━━━ Data for this task ━━━
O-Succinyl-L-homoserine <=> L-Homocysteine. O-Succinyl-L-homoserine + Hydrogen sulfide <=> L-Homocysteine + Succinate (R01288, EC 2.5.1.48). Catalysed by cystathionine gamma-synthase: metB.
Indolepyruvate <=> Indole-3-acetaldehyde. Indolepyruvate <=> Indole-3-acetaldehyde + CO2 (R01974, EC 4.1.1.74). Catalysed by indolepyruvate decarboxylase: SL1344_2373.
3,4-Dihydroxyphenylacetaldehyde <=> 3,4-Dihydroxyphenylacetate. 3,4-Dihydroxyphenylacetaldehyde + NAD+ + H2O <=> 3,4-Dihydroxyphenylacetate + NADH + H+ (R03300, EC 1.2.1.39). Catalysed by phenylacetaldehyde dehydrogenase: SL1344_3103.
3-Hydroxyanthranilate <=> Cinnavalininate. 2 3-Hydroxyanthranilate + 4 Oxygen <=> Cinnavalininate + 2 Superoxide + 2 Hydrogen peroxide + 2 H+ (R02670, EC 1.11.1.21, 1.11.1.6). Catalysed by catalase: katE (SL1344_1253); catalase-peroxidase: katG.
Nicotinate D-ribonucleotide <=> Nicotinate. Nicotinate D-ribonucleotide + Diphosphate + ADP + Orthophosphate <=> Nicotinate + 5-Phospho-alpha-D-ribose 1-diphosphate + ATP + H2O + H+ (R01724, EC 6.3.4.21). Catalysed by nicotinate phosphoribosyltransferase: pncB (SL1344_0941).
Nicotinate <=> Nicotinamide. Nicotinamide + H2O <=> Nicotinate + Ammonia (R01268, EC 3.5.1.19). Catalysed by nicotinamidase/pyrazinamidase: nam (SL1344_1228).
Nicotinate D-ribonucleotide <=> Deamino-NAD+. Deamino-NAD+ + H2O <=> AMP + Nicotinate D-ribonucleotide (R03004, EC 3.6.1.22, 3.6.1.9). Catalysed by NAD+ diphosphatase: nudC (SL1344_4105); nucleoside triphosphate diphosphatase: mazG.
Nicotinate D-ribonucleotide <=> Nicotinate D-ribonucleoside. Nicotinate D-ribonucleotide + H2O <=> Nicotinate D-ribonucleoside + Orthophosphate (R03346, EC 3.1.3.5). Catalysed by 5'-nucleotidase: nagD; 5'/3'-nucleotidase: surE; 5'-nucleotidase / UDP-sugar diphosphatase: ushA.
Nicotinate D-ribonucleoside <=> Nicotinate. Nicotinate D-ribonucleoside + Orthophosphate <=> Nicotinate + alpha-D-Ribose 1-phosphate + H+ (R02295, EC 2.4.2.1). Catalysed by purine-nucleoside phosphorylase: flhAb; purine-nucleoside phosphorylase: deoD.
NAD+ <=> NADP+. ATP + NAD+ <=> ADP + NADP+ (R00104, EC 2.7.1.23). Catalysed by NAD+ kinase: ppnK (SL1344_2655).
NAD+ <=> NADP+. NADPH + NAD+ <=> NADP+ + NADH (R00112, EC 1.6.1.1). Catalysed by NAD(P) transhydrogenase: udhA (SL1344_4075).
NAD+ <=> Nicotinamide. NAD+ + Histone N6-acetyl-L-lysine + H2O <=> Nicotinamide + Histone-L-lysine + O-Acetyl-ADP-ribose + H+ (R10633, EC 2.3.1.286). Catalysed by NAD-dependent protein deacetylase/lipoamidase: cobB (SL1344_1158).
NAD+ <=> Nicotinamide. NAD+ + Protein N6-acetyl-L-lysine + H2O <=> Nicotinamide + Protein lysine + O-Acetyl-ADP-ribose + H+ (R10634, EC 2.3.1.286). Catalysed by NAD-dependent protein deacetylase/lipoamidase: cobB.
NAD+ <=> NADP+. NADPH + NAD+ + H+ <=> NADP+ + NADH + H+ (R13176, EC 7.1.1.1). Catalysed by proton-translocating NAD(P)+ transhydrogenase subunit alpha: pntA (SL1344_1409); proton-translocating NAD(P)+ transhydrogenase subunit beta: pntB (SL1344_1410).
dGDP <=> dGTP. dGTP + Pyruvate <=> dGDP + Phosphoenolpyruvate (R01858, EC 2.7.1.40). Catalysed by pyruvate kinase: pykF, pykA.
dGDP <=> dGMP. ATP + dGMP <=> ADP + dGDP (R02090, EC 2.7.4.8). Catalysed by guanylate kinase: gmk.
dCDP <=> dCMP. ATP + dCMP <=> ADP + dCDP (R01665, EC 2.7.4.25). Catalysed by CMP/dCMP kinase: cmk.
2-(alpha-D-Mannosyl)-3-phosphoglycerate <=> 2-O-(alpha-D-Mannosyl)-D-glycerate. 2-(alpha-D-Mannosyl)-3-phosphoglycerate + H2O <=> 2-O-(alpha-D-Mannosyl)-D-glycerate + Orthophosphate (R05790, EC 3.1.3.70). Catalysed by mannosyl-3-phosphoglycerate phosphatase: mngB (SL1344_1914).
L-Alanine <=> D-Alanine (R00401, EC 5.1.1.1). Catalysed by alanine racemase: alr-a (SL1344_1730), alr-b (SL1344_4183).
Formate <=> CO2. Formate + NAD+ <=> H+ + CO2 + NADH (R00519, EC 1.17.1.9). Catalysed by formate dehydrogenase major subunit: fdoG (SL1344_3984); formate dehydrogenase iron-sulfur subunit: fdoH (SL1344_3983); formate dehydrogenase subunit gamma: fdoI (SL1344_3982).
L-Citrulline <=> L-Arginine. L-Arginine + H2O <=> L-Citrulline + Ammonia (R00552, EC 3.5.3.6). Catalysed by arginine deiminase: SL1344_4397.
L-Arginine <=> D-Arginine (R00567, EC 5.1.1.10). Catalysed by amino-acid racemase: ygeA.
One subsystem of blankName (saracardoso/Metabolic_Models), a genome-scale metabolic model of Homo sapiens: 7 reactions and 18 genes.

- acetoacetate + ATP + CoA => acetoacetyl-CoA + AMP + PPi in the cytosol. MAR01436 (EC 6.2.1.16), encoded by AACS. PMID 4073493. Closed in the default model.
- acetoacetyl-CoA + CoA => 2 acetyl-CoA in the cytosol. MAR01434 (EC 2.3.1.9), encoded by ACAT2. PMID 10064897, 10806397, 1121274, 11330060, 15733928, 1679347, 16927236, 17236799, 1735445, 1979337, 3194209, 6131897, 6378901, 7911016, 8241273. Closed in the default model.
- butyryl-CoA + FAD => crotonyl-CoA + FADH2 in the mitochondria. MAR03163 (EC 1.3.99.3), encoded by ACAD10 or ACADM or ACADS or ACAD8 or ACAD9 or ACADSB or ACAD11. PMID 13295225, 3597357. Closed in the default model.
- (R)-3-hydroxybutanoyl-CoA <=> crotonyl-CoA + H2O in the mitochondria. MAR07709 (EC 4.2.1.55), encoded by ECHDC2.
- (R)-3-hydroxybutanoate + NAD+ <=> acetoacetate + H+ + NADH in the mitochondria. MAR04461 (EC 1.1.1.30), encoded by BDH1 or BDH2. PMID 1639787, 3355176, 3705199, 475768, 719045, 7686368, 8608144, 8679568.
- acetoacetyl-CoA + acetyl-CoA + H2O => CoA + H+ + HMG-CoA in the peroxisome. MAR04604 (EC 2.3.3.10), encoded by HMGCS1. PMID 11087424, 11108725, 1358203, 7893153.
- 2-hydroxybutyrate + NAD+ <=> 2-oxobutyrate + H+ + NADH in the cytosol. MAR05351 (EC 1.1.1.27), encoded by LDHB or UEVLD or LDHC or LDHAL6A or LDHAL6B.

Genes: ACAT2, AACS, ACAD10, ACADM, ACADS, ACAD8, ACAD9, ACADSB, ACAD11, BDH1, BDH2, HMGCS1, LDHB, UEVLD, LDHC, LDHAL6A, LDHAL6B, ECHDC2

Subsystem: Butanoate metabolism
━━━
— Task item —
Generate a verbatim printout of all the entries.

— Solution to this exercise —
O-Succinyl-L-homoserine <=> L-Homocysteine. O-Succinyl-L-homoserine + Hydrogen sulfide <=> L-Homocysteine + Succinate (R01288, EC 2.5.1.48). Catalysed by cystathionine gamma-synthase: metB.
Indolepyruvate <=> Indole-3-acetaldehyde. Indolepyruvate <=> Indole-3-acetaldehyde + CO2 (R01974, EC 4.1.1.74). Catalysed by indolepyruvate decarboxylase: SL1344_2373.
3,4-Dihydroxyphenylacetaldehyde <=> 3,4-Dihydroxyphenylacetate. 3,4-Dihydroxyphenylacetaldehyde + NAD+ + H2O <=> 3,4-Dihydroxyphenylacetate + NADH + H+ (R03300, EC 1.2.1.39). Catalysed by phenylacetaldehyde dehydrogenase: SL1344_3103.
3-Hydroxyanthranilate <=> Cinnavalininate. 2 3-Hydroxyanthranilate + 4 Oxygen <=> Cinnavalininate + 2 Superoxide + 2 Hydrogen peroxide + 2 H+ (R02670, EC 1.11.1.21, 1.11.1.6). Catalysed by catalase: katE (SL1344_1253); catalase-peroxidase: katG.
Nicotinate D-ribonucleotide <=> Nicotinate. Nicotinate D-ribonucleotide + Diphosphate + ADP + Orthophosphate <=> Nicotinate + 5-Phospho-alpha-D-ribose 1-diphosphate + ATP + H2O + H+ (R01724, EC 6.3.4.21). Catalysed by nicotinate phosphoribosyltransferase: pncB (SL1344_0941).
Nicotinate <=> Nicotinamide. Nicotinamide + H2O <=> Nicotinate + Ammonia (R01268, EC 3.5.1.19). Catalysed by nicotinamidase/pyrazinamidase: nam (SL1344_1228).
Nicotinate D-ribonucleotide <=> Deamino-NAD+. Deamino-NAD+ + H2O <=> AMP + Nicotinate D-ribonucleotide (R03004, EC 3.6.1.22, 3.6.1.9). Catalysed by NAD+ diphosphatase: nudC (SL1344_4105); nucleoside triphosphate diphosphatase: mazG.
Nicotinate D-ribonucleotide <=> Nicotinate D-ribonucleoside. Nicotinate D-ribonucleotide + H2O <=> Nicotinate D-ribonucleoside + Orthophosphate (R03346, EC 3.1.3.5). Catalysed by 5'-nucleotidase: nagD; 5'/3'-nucleotidase: surE; 5'-nucleotidase / UDP-sugar diphosphatase: ushA.
Nicotinate D-ribonucleoside <=> Nicotinate. Nicotinate D-ribonucleoside + Orthophosphate <=> Nicotinate + alpha-D-Ribose 1-phosphate + H+ (R02295, EC 2.4.2.1). Catalysed by purine-nucleoside phosphorylase: flhAb; purine-nucleoside phosphorylase: deoD.
NAD+ <=> NADP+. ATP + NAD+ <=> ADP + NADP+ (R00104, EC 2.7.1.23). Catalysed by NAD+ kinase: ppnK (SL1344_2655).
NAD+ <=> NADP+. NADPH + NAD+ <=> NADP+ + NADH (R00112, EC 1.6.1.1). Catalysed by NAD(P) transhydrogenase: udhA (SL1344_4075).
NAD+ <=> Nicotinamide. NAD+ + Histone N6-acetyl-L-lysine + H2O <=> Nicotinamide + Histone-L-lysine + O-Acetyl-ADP-ribose + H+ (R10633, EC 2.3.1.286). Catalysed by NAD-dependent protein deacetylase/lipoamidase: cobB (SL1344_1158).
NAD+ <=> Nicotinamide. NAD+ + Protein N6-acetyl-L-lysine + H2O <=> Nicotinamide + Protein lysine + O-Acetyl-ADP-ribose + H+ (R10634, EC 2.3.1.286). Catalysed by NAD-dependent protein deacetylase/lipoamidase: cobB.
NAD+ <=> NADP+. NADPH + NAD+ + H+ <=> NADP+ + NADH + H+ (R13176, EC 7.1.1.1). Catalysed by proton-translocating NAD(P)+ transhydrogenase subunit alpha: pntA (SL1344_1409); proton-translocating NAD(P)+ transhydrogenase subunit beta: pntB (SL1344_1410).
dGDP <=> dGTP. dGTP + Pyruvate <=> dGDP + Phosphoenolpyruvate (R01858, EC 2.7.1.40). Catalysed by pyruvate kinase: pykF, pykA.
dGDP <=> dGMP. ATP + dGMP <=> ADP + dGDP (R02090, EC 2.7.4.8). Catalysed by guanylate kinase: gmk.
dCDP <=> dCMP. ATP + dCMP <=> ADP + dCDP (R01665, EC 2.7.4.25). Catalysed by CMP/dCMP kinase: cmk.
2-(alpha-D-Mannosyl)-3-phosphoglycerate <=> 2-O-(alpha-D-Mannosyl)-D-glycerate. 2-(alpha-D-Mannosyl)-3-phosphoglycerate + H2O <=> 2-O-(alpha-D-Mannosyl)-D-glycerate + Orthophosphate (R05790, EC 3.1.3.70). Catalysed by mannosyl-3-phosphoglycerate phosphatase: mngB (SL1344_1914).
L-Alanine <=> D-Alanine (R00401, EC 5.1.1.1). Catalysed by alanine racemase: alr-a (SL1344_1730), alr-b (SL1344_4183).
Formate <=> CO2. Formate + NAD+ <=> H+ + CO2 + NADH (R00519, EC 1.17.1.9). Catalysed by formate dehydrogenase major subunit: fdoG (SL1344_3984); formate dehydrogenase iron-sulfur subunit: fdoH (SL1344_3983); formate dehydrogenase subunit gamma: fdoI (SL1344_3982).
L-Citrulline <=> L-Arginine. L-Arginine + H2O <=> L-Citrulline + Ammonia (R00552, EC 3.5.3.6). Catalysed by arginine deiminase: SL1344_4397.
L-Arginine <=> D-Arginine (R00567, EC 5.1.1.10). Catalysed by amino-acid racemase: ygeA.
One subsystem of blankName (saracardoso/Metabolic_Models), a genome-scale metabolic model of Homo sapiens: 7 reactions and 18 genes.

- acetoacetate + ATP + CoA => acetoacetyl-CoA + AMP + PPi in the cytosol. MAR01436 (EC 6.2.1.16), encoded by AACS. PMID 4073493. Closed in the default model.
- acetoacetyl-CoA + CoA => 2 acetyl-CoA in the cytosol. MAR01434 (EC 2.3.1.9), encoded by ACAT2. PMID 10064897, 10806397, 1121274, 11330060, 15733928, 1679347, 16927236, 17236799, 1735445, 1979337, 3194209, 6131897, 6378901, 7911016, 8241273. Closed in the default model.
- butyryl-CoA + FAD => crotonyl-CoA + FADH2 in the mitochondria. MAR03163 (EC 1.3.99.3), encoded by ACAD10 or ACADM or ACADS or ACAD8 or ACAD9 or ACADSB or ACAD11. PMID 13295225, 3597357. Closed in the default model.
- (R)-3-hydroxybutanoyl-CoA <=> crotonyl-CoA + H2O in the mitochondria. MAR07709 (EC 4.2.1.55), encoded by ECHDC2.
- (R)-3-hydroxybutanoate + NAD+ <=> acetoacetate + H+ + NADH in the mitochondria. MAR04461 (EC 1.1.1.30), encoded by BDH1 or BDH2. PMID 1639787, 3355176, 3705199, 475768, 719045, 7686368, 8608144, 8679568.
- acetoacetyl-CoA + acetyl-CoA + H2O => CoA + H+ + HMG-CoA in the peroxisome. MAR04604 (EC 2.3.3.10), encoded by HMGCS1. PMID 11087424, 11108725, 1358203, 7893153.
- 2-hydroxybutyrate + NAD+ <=> 2-oxobutyrate + H+ + NADH in the cytosol. MAR05351 (EC 1.1.1.27), encoded by LDHB or UEVLD or LDHC or LDHAL6A or LDHAL6B.

Genes: ACAT2, AACS, ACAD10, ACADM, ACADS, ACAD8, ACAD9, ACADSB, ACAD11, BDH1, BDH2, HMGCS1, LDHB, UEVLD, LDHC, LDHAL6A, LDHAL6B, ECHDC2

Subsystem: Butanoate metabolism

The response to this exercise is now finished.